▸ **Goal of the exercise**: From the listing below, copy only the lines from the line that contains "- Tox: Tox<tm1.1Kay>/Tox<tm1.1Kay>" to the line that contains "- Zfp335: Zfp335<blt>/Zfp335<blt>", counting those two lines as part of the copy.

▸ **Data records**:
- Ptpn2: Ptpn2<tm1Mtr>/Ptpn2<tm1Mtr> PMID:22590589; Ptpn2<tm2.1Ttig>/Ptpn2<tm2.1Ttig> PMID:22590589
- Ptprc: Ptprc<tm1Holm>/Ptprc<tm1Holm> PMID:8666928; Ptprc<tm1Tyb>/Ptprc<tm1Tyb> PMID:10508267; Ptprc<loc>/Ptprc<loc>; 5 more
- Rac2: Rac2<M4Btlr>/Rac2<M4Btlr>; Rac2<M4Btlr>/Rac2<+>; Rac2<em1Shl>/Rac2<+> PMID:30723080
- Rag1: Rag1<tm1Mom>/Rag1<tm1Mom> PMID:14557749; Rag1<tm1Jsek>/Rag1<tm1Jsek> PMID:19126872; Rag1<m1Btlr>/Rag1<m1Btlr>
- Rag2: Rag2<tm1Fwa>/Rag2<tm1Fwa> PMID:1547487; Rag2<m1Btlr>/Rag2<m1Btlr>
- Rasa3: Rasa3<scat>/Rasa3<scat> PMID:22773809
- Rasgrp1: Rasgrp1<tm1Jstn>/Rasgrp1<tm1Jstn> PMID:24336796; Rasgrp1<m2Btlr>/Rasgrp1<m2Btlr>; Rasgrp1<m3Btlr>/Rasgrp1<m3Btlr>
- Rassf2: Rassf2<tm1Dlim>/Rassf2<tm1Dlim> PMID:22227519
- Rel: Rel<M1Btlr>/Rel<M1Btlr>; Rel<M2Btlr>/Rel<M2Btlr>
- Rfx5: Rfx5<tm1.1Ifo>/Rfx5<tm1.1Ifo> PMID:9491996
- Rhoh: Rhoh<tm1Brak>/Rhoh<tm1Brak> PMID:17119112
- Rnf8: Rnf8<Gt(RRR260)Byg>/Rnf8<Gt(RRR260)Byg> PMID:20385750; Rnf8<Gt(AS0574)Wtsi>/Rnf8<Gt(AS0574)Wtsi> PMID:20385750
- Rorc: Rorc<tm1Litt>/Rorc<tm1Litt> PMID:28846085; Rorc<tm1Amj>/Rorc<tm1Amj> PMID:10963675; Rorc<m1Btlr>/Rorc<m1Btlr>; 1 more
- Rpl22: Rpl22<Gt(GST000137)Lex>/Rpl22<Gt(GST000137)Lex> PMID:17555992
- Runx1: Runx1<tm4Spe>/Runx1<+> PMID:17290219; Runx1<tm5Spe>/Runx1<+> PMID:17290219; Runx1<tm6Spe>/Runx1<+> PMID:17290219; 4 more
- Ruvbl2: Ruvbl2<M1Btlr>/Ruvbl2<+> PMID:22761313
- Sema4d: Sema4d<tm1Kik>/Sema4d<tm1Kik> PMID:11114376
- Sgpl1: Sgpl1<tm1(SGPL1)Lex>/Sgpl1<tm1(SGPL1)Lex> PMID:19119317
- Sgsm1: Sgsm1<tm1b(EUCOMM)Wtsi>/Sgsm1<tm1b(EUCOMM)Wtsi>
- Sh2d1a: Sh2d1a<tm1Pls>/Sh2d1a<tm1Pls> PMID:20153220; Sh2d1a<tm1Pls>/Y PMID:20153220
- Sharpin (SHANK-associated RH domain interacting protein): Sharpin<cpdm>/Sharpin<cpdm> PMID:10201907
- Shcbp1: Shcbp1<tm1d(EUCOMM)Wtsi>/Shcbp1<tm1d(EUCOMM)Wtsi> PMID:25153088
- Sik3: Sik3<tm1a(EUCOMM)Hmgu>/Sik3<tm1a(EUCOMM)Hmgu>
- Sit1: Sit1<tm1Lsmn>/Sit1<tm1Lsmn> PMID:16107703
- Slfn2: Slfn2<m1Btlr>/Slfn2<m1Btlr> PMID:20190759
- Snrnp40: Snrnp40<em1Btlr>/Snrnp40<swp> PMID:31427773
- Sp3: Sp3<tm1Sus>/Sp3<tm1Sus> PMID:12676787
- Spi1: Spi1<tm1Ram>/Spi1<tm1Ram> PMID:8896458
- Spns2 (SPNS lysolipid transporter 2, sphingosine-1-phosphate): Spns2<tm1.2Nmoc>/Spns2<tm1.2Nmoc> PMID:22406534; Spns2<tm1b(KOMP)Wtsi>/Spns2<tm1b(KOMP)Wtsi> PMID:22664872; Spns2<tm1a(KOMP)Wtsi>/Spns2<tm1a(KOMP)Wtsi> PMID:22664872
- Stk4: Stk4<Gt(AJ0315)Wtsi>/Stk4<Gt(AJ0315)Wtsi> PMID:19073936; Stk4<tm1.2Wtao>/Stk4<tm1.2Wtao> PMID:19692642; Stk4<m1Btlr>/Stk4<m1Btlr>; 3 more
- Sytl1: Sytl1<tm1a(KOMP)Wtsi>/Sytl1<tm1a(KOMP)Wtsi> PMID:24652767
- Tarm1: Tarm1<tm1Yiw>/Tarm1<tm1Yiw> PMID:33397982
- Tbx21: Tbx21<tm1Glm>/Tbx21<tm1Glm> PMID:20713880
- Tcf12: Tcf12<M2Btlr>/Tcf12<M2Btlr>; Tcf12<M3Btlr>/Tcf12<M3Btlr>; Tcf12<m4Btlr>/Tcf12<m4Btlr>
- Tcf7: Tcf7<tm1a(EUCOMM)Wtsi>/Tcf7<tm1a(EUCOMM)Wtsi>
- Tcra: Tcra<tm1Mom>/Tcra<tm1Mom> PMID:1359428; Tcra<Ln3Jae>/Tcra<+> PMID:17617584
- Tcrb: Tcrb<tm1Mom>/Tcrb<tm1Mom> PMID:1359428
- Tespa1 (thymocyte expressed, positive selection associated 1): Tespa1<tm1Smoc>/Tespa1<tm1Smoc> PMID:22561606
- Tgfb1: Tgfb1<tm1Doe>/Tgfb1<tm1Doe> PMID:11342667
- Themis: Themis<tm1Gasc>/Themis<tm1Gasc> PMID:19597499; Themis<tm1Lov>/Themis<tm1Lov> PMID:19597498; Themis<5AT161>/Themis<5AT161> PMID:19597497; 10 more
- Tmc6: Tmc6<tm1.1Les>/Tmc6<tm1.1Les> PMID:32917726
- Tmc8: Tmc8<tm1.1Les>/Tmc8<tm1.1Les> PMID:32917726
- Tmem126a: Tmem126a<tm1a(EUCOMM)Wtsi>/Tmem126a<tm1a(EUCOMM)Wtsi>
- Tmem127: Tmem127<tm1(KOMP)Wtsi>/Tmem127<tm1(KOMP)Wtsi>
- Tox: Tox<tm1.1Kay>/Tox<tm1.1Kay> PMID:18195075
- Trp53bp1: Trp53bp1<tm1Jc>/Trp53bp1<tm1Jc> PMID:12640136
- Vav1: Vav1<tm1Tyb>/Vav1<tm1Tyb> PMID:16169499; Vav1<tm2Tyb>/Vav1<tm2Tyb> PMID:16169499; Vav1<tm2Bbd>/Vav1<tm2Bbd> PMID:9601639; 2 more
- Xrcc5: Xrcc5<m1Btlr>/Xrcc5<m1Btlr>
- Zap70: Zap70<m1Saka>/Zap70<m1Saka> PMID:14647385; Zap70<m6Hefl>/Zap70<m6Hefl> PMID:17767948; Zap70<tm2.1Weis>/Zap70<tm2.1Weis> PMID:19841086; 3 more
- Zbtb1: Zbtb1<m1Btlr>/Zbtb1<m1Btlr> PMID:22201126
- Zbtb7b: Zbtb7b<tm1Itan>/Zbtb7b<tm1.1Tani> PMID:18776907; Zbtb7b<tm1Itan>/Zbtb7b<tm2Itan> PMID:18776907; Zbtb7b<tm1.1Rbo>/Zbtb7b<tm1.1Rbo> PMID:18776904; 6 more
- Zfp335: Zfp335<blt>/Zfp335<blt> PMID:25343476
- Zranb1: Zranb1<tm1d(EUCOMM)Hmgu>/Zranb1<tm1d(EUCOMM)Hmgu> PMID:26808229

Further genes annotated to more specific terms (34):
Arid5a, Bcl11a, Bcl6, Card11, Cd27, Cd274, Chi3l1, Duoxa2, Ebf1, Ebi3, Foxp3, Gm5148, Il13, Il2, Il25, Il27, Il4ra, Irf5, Itfg2, Itpkb, Klhl6, Lat, Mir155, Myd88, Nek8,
Nfatc2ip, Nfkb1, Ptpn6, Siglech, Slc1a5, Stat6, Tap2, Tnfsf15, Traf3ip3

Identifier: MP:0008075
Synonyms: decreased CD4+ T cell number; decreased CD4-positive T cell number; reduced CD4+ T cell number
Parent terms: is a abnormal CD4-positive, alpha-beta T cell number; is a decreased alpha-beta T cell number
Child terms with annotated genes: absent CD4-positive, alpha-beta T cells (10); decreased T helper 1 cell number (5); decreased T-helper 2 cell number (7); decreased CD4-positive, CD25-positive, alpha-beta regulatory T cell number (18); decreased T follicular helper cell number (4); decreased T-helper 17 cell number (8); decreased CD4-positive, alpha-beta memory T cell number (18)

▸ **Expected output**:
- Tox: Tox<tm1.1Kay>/Tox<tm1.1Kay> PMID:18195075
- Trp53bp1: Trp53bp1<tm1Jc>/Trp53bp1<tm1Jc> PMID:12640136
- Vav1: Vav1<tm1Tyb>/Vav1<tm1Tyb> PMID:16169499; Vav1<tm2Tyb>/Vav1<tm2Tyb> PMID:16169499; Vav1<tm2Bbd>/Vav1<tm2Bbd> PMID:9601639; 2 more
- Xrcc5: Xrcc5<m1Btlr>/Xrcc5<m1Btlr>
- Zap70: Zap70<m1Saka>/Zap70<m1Saka> PMID:14647385; Zap70<m6Hefl>/Zap70<m6Hefl> PMID:17767948; Zap70<tm2.1Weis>/Zap70<tm2.1Weis> PMID:19841086; 3 more
- Zbtb1: Zbtb1<m1Btlr>/Zbtb1<m1Btlr> PMID:22201126
- Zbtb7b: Zbtb7b<tm1Itan>/Zbtb7b<tm1.1Tani> PMID:18776907; Zbtb7b<tm1Itan>/Zbtb7b<tm2Itan> PMID:18776907; Zbtb7b<tm1.1Rbo>/Zbtb7b<tm1.1Rbo> PMID:18776904; 6 more
- Zfp335: Zfp335<blt>/Zfp335<blt> PMID:25343476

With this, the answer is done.